_Work task_. Quote every line from the top of the listing down to and including the line that contains "Caption: in conventional".

_Collected material_.
◇ ◇ ◇ ◇ ◇ ◇ ◇

Column: 41408_2022_745_MOESM4_ESM.xlsx-T-ALL-Supplemental_Table_7_GATA-3_target_gene_lists
Caption: in conventional (non-malignant) T cells [30], GATA-3 binding peaks were distributed near epigenetic marks (H3K2**7**)  Supplemental Table 7 GATA3 target genes
Genes (1226): AAGAB, AASS, AATF, ABCA1, ABCB10, ABCC4, ABLIM2, ABR, ABRACL, ACACA, ACADM, ACIN1, ACP6, ACSF3, ACTR3B, ACVR1B, ACVR2B, ADA, ADAM10, ADAM22, ADAM33, ADAMTS12, ADAMTS19, ADGRA2, ADGRE5, ADM, ADM2, AFAP1, AFDN, AFF1, AFF2, AFF3, AGK, AGO2, AGTRAP, AHCYL2, AHI1, AIF1, AK9, AKAP5, AKAP9, ALMS1, ALS2, ALYREF, AMPD3, ANAPC11, ANAPC16, ANGPT1, ANK2, ANKRD13B, ANKRD26, ANKRD27, ANKRD36C, ANKRD40, ANKRD44, ANKRD50, ANLN, ANO6, ANP32A, ANTXR2, ANXA1, ANXA3, AP1M1, AP2S1, API5, APLN, ARF6, ARHGAP10, ARHGAP29, ARID1B, ARID2, ARID5B, ARL4C, ARL4D, ARL6IP1, ARPC3, ARPC5L, ARPP21, ARV1, ASCC1, ASMTL, ATF1, ATF3, ATG4C, ATP13A3, ATP6AP2, ATP6V1B2, ATP6V1D, ATXN7L1, AUH, AVPR1B, AXIN2, AZIN1, B3GAT1, B3GNT2, B3GNT8, B4GALT6, B4GAT1, BACH2, BAD, BAHCC1, BAMBI, BAP1, BATF, BATF3, BBC3, BCAR3, BCHE, BCL11A, BCL11B, BCL2L1, BCL2L11, BCL6, BCL9L, BCOR, BET1, BICDL1, BLOC1S2, BLVRA, BMAL1, BOLA2B, BPNT2, BRMS1, BRPF3, C11orf98, C12orf43, C14orf119, C1D, C1orf21, C21orf91, C2orf81, C8orf82, CACFD1, CACNB4, CALB2, CALR, CAMK2D, CAMK2N1, CAMK4, CAMKK2, CAPZB, CASTOR1, CBFA2T3, CBFB, CBX1, CBX5, CCDC137, CCDC167, CCDC25, CCDC71L, CCDC86, CCDC88B, CCDC90B, CCL25, CCND2, CCND3, CCNI2, CCR2, CCR4, CCR5, CCR8, CCR9, CCRL2, CCSAP, CD164, CD1A, CD1B, CD1C, CD1D, CD226, CD247, CD248, CD28, CD300A, CD44, CD5, CD58, CD6, CD69, CD83, CD84, CD8A, CDC14A, CDC26, CDC40, CDC42BPA, CDC42EP4, CDC45, CDH23, CDH24, CDH26, CDH4, CDK1, CDK12, CDK13, CDK6, CDKN1A, CDKN2C, CDPF1, CEBPE, CELF2, CENPE, CENPP, CENPW, CENPX, CEP120, CEP126, CEP128, CEP135, CEP170B, CEP55, CFAP418, CFTR, CGNL1, CHD3, CHD6, CHD7, CHPF, CHRNA2, CHRNA9, CHST1, CHSY1, CISD3, CITED2, CKAP2L, CLCN6, CLDN12, CLINT1, CLMN, CMIP, CMPK2, CNTRL, CNTROB, COBLL1, COG3, COG6, COMMD9, COPS7A, COX5B, COX6C, COX7A2L, COX7C, CPOX, CPPED1, CPVL, CRIP1, CRIP2, CRMP1, CROT, CRYL1, CRYZ, CSF1, CSNK2A3, CSRP2, CSTA, CTBP2, CTDSPL2, CTIF, CTSO, CXCL12, CXCL14, CXCR5, CXCR6, CXXC5, CYB561, CYB561D1, CYP20A1, CYP26B1, CYP2R1, CYP4F2, CYP51A1, CYRIA, CYTH4, DAD1, DCBLD2, DCHS1, DCLK3, DCXR, DDIT4, DDIT4L, DDX10, DDX60, DDX60L, DENND5A, DGCR6, DIAPH2, DIRAS2, DIXDC1, DLC1, DLEU7, DLG5, DLX2, DMAC1, DMRTA2, DMXL1, DNAJB12, DNAJC12, DNAJC15, DNAJC8, DNTT, DOCK7, DOCK9, DOK2, DOLPP1, DONSON, DPF3, DPH6, DPY19L2, DPYD, DSE, DTNBP1, DUSP10, DUSP12, DYNC2I1, DYNC2I2, DYRK2, E2F1, E2F2, E2F8, EAPP, EBP, ECT2, EDEM1, EDIL3, EDN2, EEA1, EEF1D, EID1, EIF3E, EIF4G3, ELAC2, ELF1, ELK3, ELMO1, EMB, EML4, EN2, ENGASE, ENOX1, EPAS1, EPB41L4B, EPHB4, EPHB6, EPHX2, EPM2AIP1, ERBIN, ERC1, ERG28, ESRRA, ETS1, ETS2, ETV6, EVL, EXD3, FADS3, FAF1, FAH, FAM117A, FAM133B, FAM162A, FAM216A, FAM53A, FAM86B1, FAM89A, FANCC, FANCM, FARP1, FARSA, FAT1, FBLN2, FBN3, FBXL19, FBXW7, FER, FERMT3, FGD5, FGFR1, FGFR4, FHL2, FKBP15, FLRT3, FLT1, FNBP1L, FOS, FOSL2, FOXA2, FOXB1, FOXC1, FOXN3, FOXO3, FOXP1, FOXP2, FSD1L, FTCD, FYRD1, FZD8, GALNT13, GALNT6, GALNT7, GALNT9, GAS2L1, GATA3, GATAD1, GBE1, GCH1, GCNT4, GIN1, GINM1, GINS1, GLI3, GLUL, GMNN, GMPR, GNAI3, GNAQ, GNB1, GNG7, GNPTAB, GOLGA5, GOLGA7B, GPA33, GPR153, GPR158, GPR84, GPRC5C, GPS1, GRAMD1A, GRAP2, GSR, GSTCD, GTF2A1, GTF2E2, GTF3A, GTSE1, GUSB, GZMA, H2AZ2, H4C4, HABP2, HACD4, HAS3, HDAC11, HDAC4, HDAC7, HECA, HECTD4, HELLS, HEMK2, HEPACAM, HERC2, HES1, HHEX, HHIP, HIC1, HIP1, HIRA, HIVEP2, HIVEP3, HK1, HMBOX1, HMGCR, HMGN1, HMGN2, HNRNPF, HNRNPLL, HOXA1, HPCAL1, HPGD, HS3ST3B1, HS6ST1, HSPA13, HSPA6, HUNK, ICAM1, ICAM3, ICAM4, ID3, IER2, IER5, IFFO2, IFIT1, IFIT2, IFIT3, IFIT5, IFNAR2, IFNGR2, IGF2BP2, IGFBP5, IGSF3, IKZF1, IKZF2, IKZF3, IL10RA, IL10RB, IL20RB, IL21R, IL2RB, IL32, IL4, INA, INPP5D, INSIG1, INTS13, IQGAP2, IQSEC1, IQSEC3, IRAK1BP1, IRF2BP2, IRS1, IRS2, IRX1, IRX3, IRX5, ISL2, ISM1, ISOC2, ISYNA1, ITGA4, ITGA6, ITGAL, ITGAM, ITGB1, ITK, ITPR2, JAG1, JAK2, JARID2, JCAD, JPH1, JRK, JUN, KATNA1, KCNAB2, KCNC4, KCNH2, KCNMA1, KCNMB3, KCNQ3, KDM6B, KDM8, KHDRBS1, KHDRBS3, KIAA1217, KICS2, KIF13B, KIF1B, KIF20B, KIF24, KIF3A, KIF6, KLC2, KLC4, KLF12, KLF13, KLF2, KLF6, KLHDC3, KLHDC7B, KLLN, KMT2C, KRT1, KRT2, KRT8, KSR1, L3MBTL3, LAMB1, LARP1, LARP7, LASP1, LASP1NB, LAT, LATS1, LATS2, LBH, LCLAT1, LCP1, LDLRAD3, LEF1, LENG8, LGALS12, LIPA, LIPC, LMNA, LMNB1, LMO4, LOC102724594, LPIN1, LPP, LRCH1, LRP5, LRP8, LRPPRC, LRRC45, LST1, LTB, LTF, LYL1, LYPLA1, LZTFL1, LZTS1, MACROH2A2, MAD2L2, MAGEA9B, MAGI3, MALRD1, MAML1, MAML2, MAML3, MAN1A1, MAN2B2, MAP10, MAP1A, MAP2K4, MAP3K2, MAPRE2, MARK4, MAST1, MATR3, MB21D2, MCTP1, MCUR1, MDC1, MEA1, MED12L, MED29, MED4, MED7, MEF2C, MEGF9, MEIS1, MEIS2, METTL17, MGAT4B, MGST2, MICU1, MIEN1, MIGA2, MIS18A, MIS18BP1, MLC1, MPC1, MPO, MPZL1, MRM1, MRPL12, MRPL14, MRPL17, MRPL2, MRPL36, MRPL4, MRPL40, MRPL49, MRPL53, MRPS12, MRPS23, MT-ND4L, MT-ND5, MTA2, MTF2, MTHFD1L, MTPN, MTR, MTSS1, MTX2, MVB12B, MYB, MYC, MYCN, MYLIP, MYO1G, MYOM2, NAA38, NBEA, NBEAL2, NCAPH2, NCEH1, NDFIP2, NDRG1, NDST3, NDUFC2, NECTIN1, NEGR1, NEK1, NF2, NFATC1, NFE2, NFKB1, NFKB2, NFKBIB, NFKBIL1, NFYB, NGF, NIPSNAP1, NIPSNAP3B, NKAIN1, NLE1, NLRP1, NLRP12, NMT2, NNMT, NOG, NOMO2, NOS3, NOTCH3, NPAS2, NPC2, NPEPPS, NPHP4, NPIPB11, NPIPB3, NPIPB5, NPNT, NR2C2, NR3C1, NR4A1, NRF1, NRIP1, NRXN3, NSD1, NTPCR, NTSR1, NUDT12, NUF2, OCA2, OGDHL, OPLAH, OR13A1, ORAI3, OSM, OXNAD1, OXR1, P2RY1, P2RY8, PACRG, PACRGL, PAF1, PALLD, PAM, PAN3, PBRM1, PBX1, PCDH10, PCDH9, PCGF5, PDCD5, PDCL3, PDE3B, PDE4B, PDE6B, PDHX, PDLIM7, PDRG1, PELO, PEX1, PEX2, PEX3, PFDN5, PHB1, PHC2, PHF21B, PHLDB2, PHTF2, PIK3R1, PIKFYVE, PIMREG, PINX1, PITHD1, PKIA, PKIG, PKP1, PLA2G15, PLCH1, PLCL1, PLEC, PLEKHG1, PLEKHG4B, PLOD1, PLPP1, PLPP3, PLXNA1, PLXNB1, PLXNC1, PMEPA1, PNO1, PNPLA6, PODXL, POLA2, POLL, POLR2G, POLR2J, POR, PORCN, POU2AF1, PPIF, PPM1H, PRAG1, PRDM11, PRDM8, PRDX5, PRKAB1, PRKAR2A, PRL, PRMT7, PRNP, PRODH, PROSER2, PRR14, PRR15, PRR5, PRR5L, PRRG4, PRTFDC1, PSAP, PSAT1, PSD2, PSEN2, PSIP1, PSMA5, PSMB3, PSMC1, PTCH1, PTGR2, PTK2, PTK7, PTMS, PTP4A2, PTPN3, PTPN7, PTPRC, PTPRD, PTPRK, PTPRN2, PTPRU, PUM1, PUS7, PXDN, PXYLP1, QPRT, R3HCC1L, RAB14, RAB1B, RAB32, RAB6B, RAC2, RAG1, RAG2, RAI14, RALGPS2, RANBP2, RANGRF, RAP1GAP, RAP1GDS1, RASA3, RASA4, RASA4B, RASEF, RASGRP1, RASGRP3, RASSF2, RASSF3, RB1, RBM15, RBM27, RBM3, RBM34, RBM38, RCAN2, RCBTB2, RCN1, RCSD1, RFLNB, RFTN1, RFXAP, RGPD1, RGPD2, RGPD3, RGS18, RGS6, RHBDD1, RHBDD2, RHOBTB1, RHOBTB3, RHOH, RHOU, RIMBP3B, RIMKLA, RINL, RIPK4, RNASEH2B, RNF144A, RNF182, RNF215, RNF32, RNF4, RNF43, ROR1, RORA, RORB, RPA1, RPAP3, RPIA, RPL31, RPL35, RPS6KA1, RPS6KA4, RPS6KC1, RREB1, RRP36, RSAD2, RSPH3, RTKN, RTN4, RUNX1, S100A10, S100A11, S1PR1, S1PR2, S1PR4, SACK1F, SACK1H, SALL3, SAMD9L, SAMSN1, SARDH, SATB1, SATB2, SBF2, SCARA3, SCART1, SCD, SCD5, SCG2, SDE2, SDK2, SELL, SEMA4A, SEPTIN9, SERAC1, SERINC2, SERINC5, SERPINB8, SERPINF1, SESTD1, SETD4, SFRP5, SGK3, SH2B2, SH3BP5, SH3PXD2B, SH3TC1, SHCBP1, SHISA2, SHISA7, SHISA9, SIGLEC12, SIGLEC6, SIRT1, SIRT7, SIVA1, SLAIN1, SLAMF6, SLC12A2, SLC12A7, SLC16A7, SLC1A4, SLC1A5, SLC25A17, SLC25A20, SLC25A24, SLC25A38, SLC2A6, SLC38A2, SLC38A5, SLC38A8, SLC39A11, SLC7A1, SLC7A6, SLC7A6OS, SLC7A8, SLC9A8, SLC9A9, SLCO3A1, SLCO4A1, SLFN5, SLX1A, SLX1B, SMAD3, SMC2, SMPD3, SMURF1, SMYD3, SNRPB2, SNX13, SNX16, SNX3, SORD, SOS1, SOSTDC1, SOX1, SOX4, SOX5, SP4, SPARC, SPATS2, SPNS1, SPNS2, SPNS3, SPOCK3, SPOPL, SPRED2, SPRY1, SPRY2, SPRY4, SPRYD7, SPTAN1, SPTLC3, SREBF1, SRF, SRGAP1, SRGAP2C, SRI, SRPK2, SRSF3, SSBP2, ST3GAL1, ST3GAL6, STAC, STARD4, STAT1, STAT5A, STK40, STRIP2, STT3B, STX6, STXBP5L, SULT1A4, SUMF2, SUPT4H1, SYK, SYNE1, SYT2, SYT6, SYTL2, SYVN1, TACO1, TAF12, TAF3, TAMALIN, TANC2, TAPT1, TARBP1, TBC1D10A, TBC1D4, TBC1D5, TBC1D8, TBCC, TBKBP1, TCEA3, TCF7, TEAD1, TESPA1, TET3, TEX30, TFDP1, TFDP2, TFRC, THEMIS, THOC5, THSD7A, THY1, TIAM2, TIMM22, TINAGL1, TLE3, TLE4, TLL1, TM9SF2, TMA7, TMEM168, TMEM181, TMEM255B, TMEM26, TMEM60, TMEM63B, TMEM64, TMEM72, TMEM8B, TMPO, TMPRSS13, TMPRSS15, TMPRSS3, TMSB10, TMSB15A, TMTC4, TNF, TNFAIP3, TNFAIP8, TNFRSF21, TNFRSF8, TNFSF10, TNIK, TNKS, TNNT2, TNRC6C, TOB1, TOM1L1, TOMM22, TOX, TOX2, TP53BP1, TPMT, TPRG1, TRAF3IP2, TRAPPC1, TREML2, TRIB1, TRIB2, TRIB3, TRIM24, TRIM36, TRIO, TRIP6, TRIQK, TRMT1, TRMT112, TRNAU1AP, TRPV2, TRPV6, TRRAP, TSC22D1, TSHR, TSPAN11, TSPAN5, TSPOAP1, TSPYL1, TSPYL4, TTBK2, TTC7B, TTC8, TUBE1, TULP4, TUNAR, TXNIP, TXNRD3, UBALD2, UBASH3B, UBE2E2, UBE2T, UBE2V2, UBXN1, UBXN10, UGP2, UGT3A2, UNC5B, UQCC3, UQCRFS1, USP6NL, USP9Y, UTRN, UXS1, VAMP3, VANGL1, VAV2, VAV3, VCL, VDAC1, VDR, VIPR2, VSIR, WASF1, WDFY1, WDR27, WDR37, WDR81, WFIKKN2, WFS1, WIPF1, WNK1, WT1, XPNPEP3, YAP1, YBEY, YBX2, YEATS2, YIF1A, YPEL2, YWHAB, ZBTB10, ZBTB16, ZBTB40, ZBTB5, ZBTB8A, ZCCHC14, ZDHHC14, ZEB2, ZFHX3, ZFPM1, ZHX2, ZMAT3, ZMIZ1, ZNF100, ZNF107, ZNF205, ZNF254, ZNF274, ZNF33B, ZNF358, ZNF385A, ZNF385D, ZNF410, ZNF470, ZNF519, ZNF521, ZNF558, ZNF596, ZNF609, ZNF614, ZNF623, ZNF644, ZNF669, ZNF678, ZNF721, ZNF768, ZNF783, ZNF792, ZNF92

◇ ◇ ◇ ◇ ◇ ◇ ◇

_Task result_.
Column: 41408_2022_745_MOESM4_ESM.xlsx-T-ALL-Supplemental_Table_7_GATA-3_target_gene_lists
Caption: in conventional (non-malignant) T cells [30], GATA-3 binding peaks were distributed near epigenetic marks (H3K2**7**)  Supplemental Table 7 GATA3 target genes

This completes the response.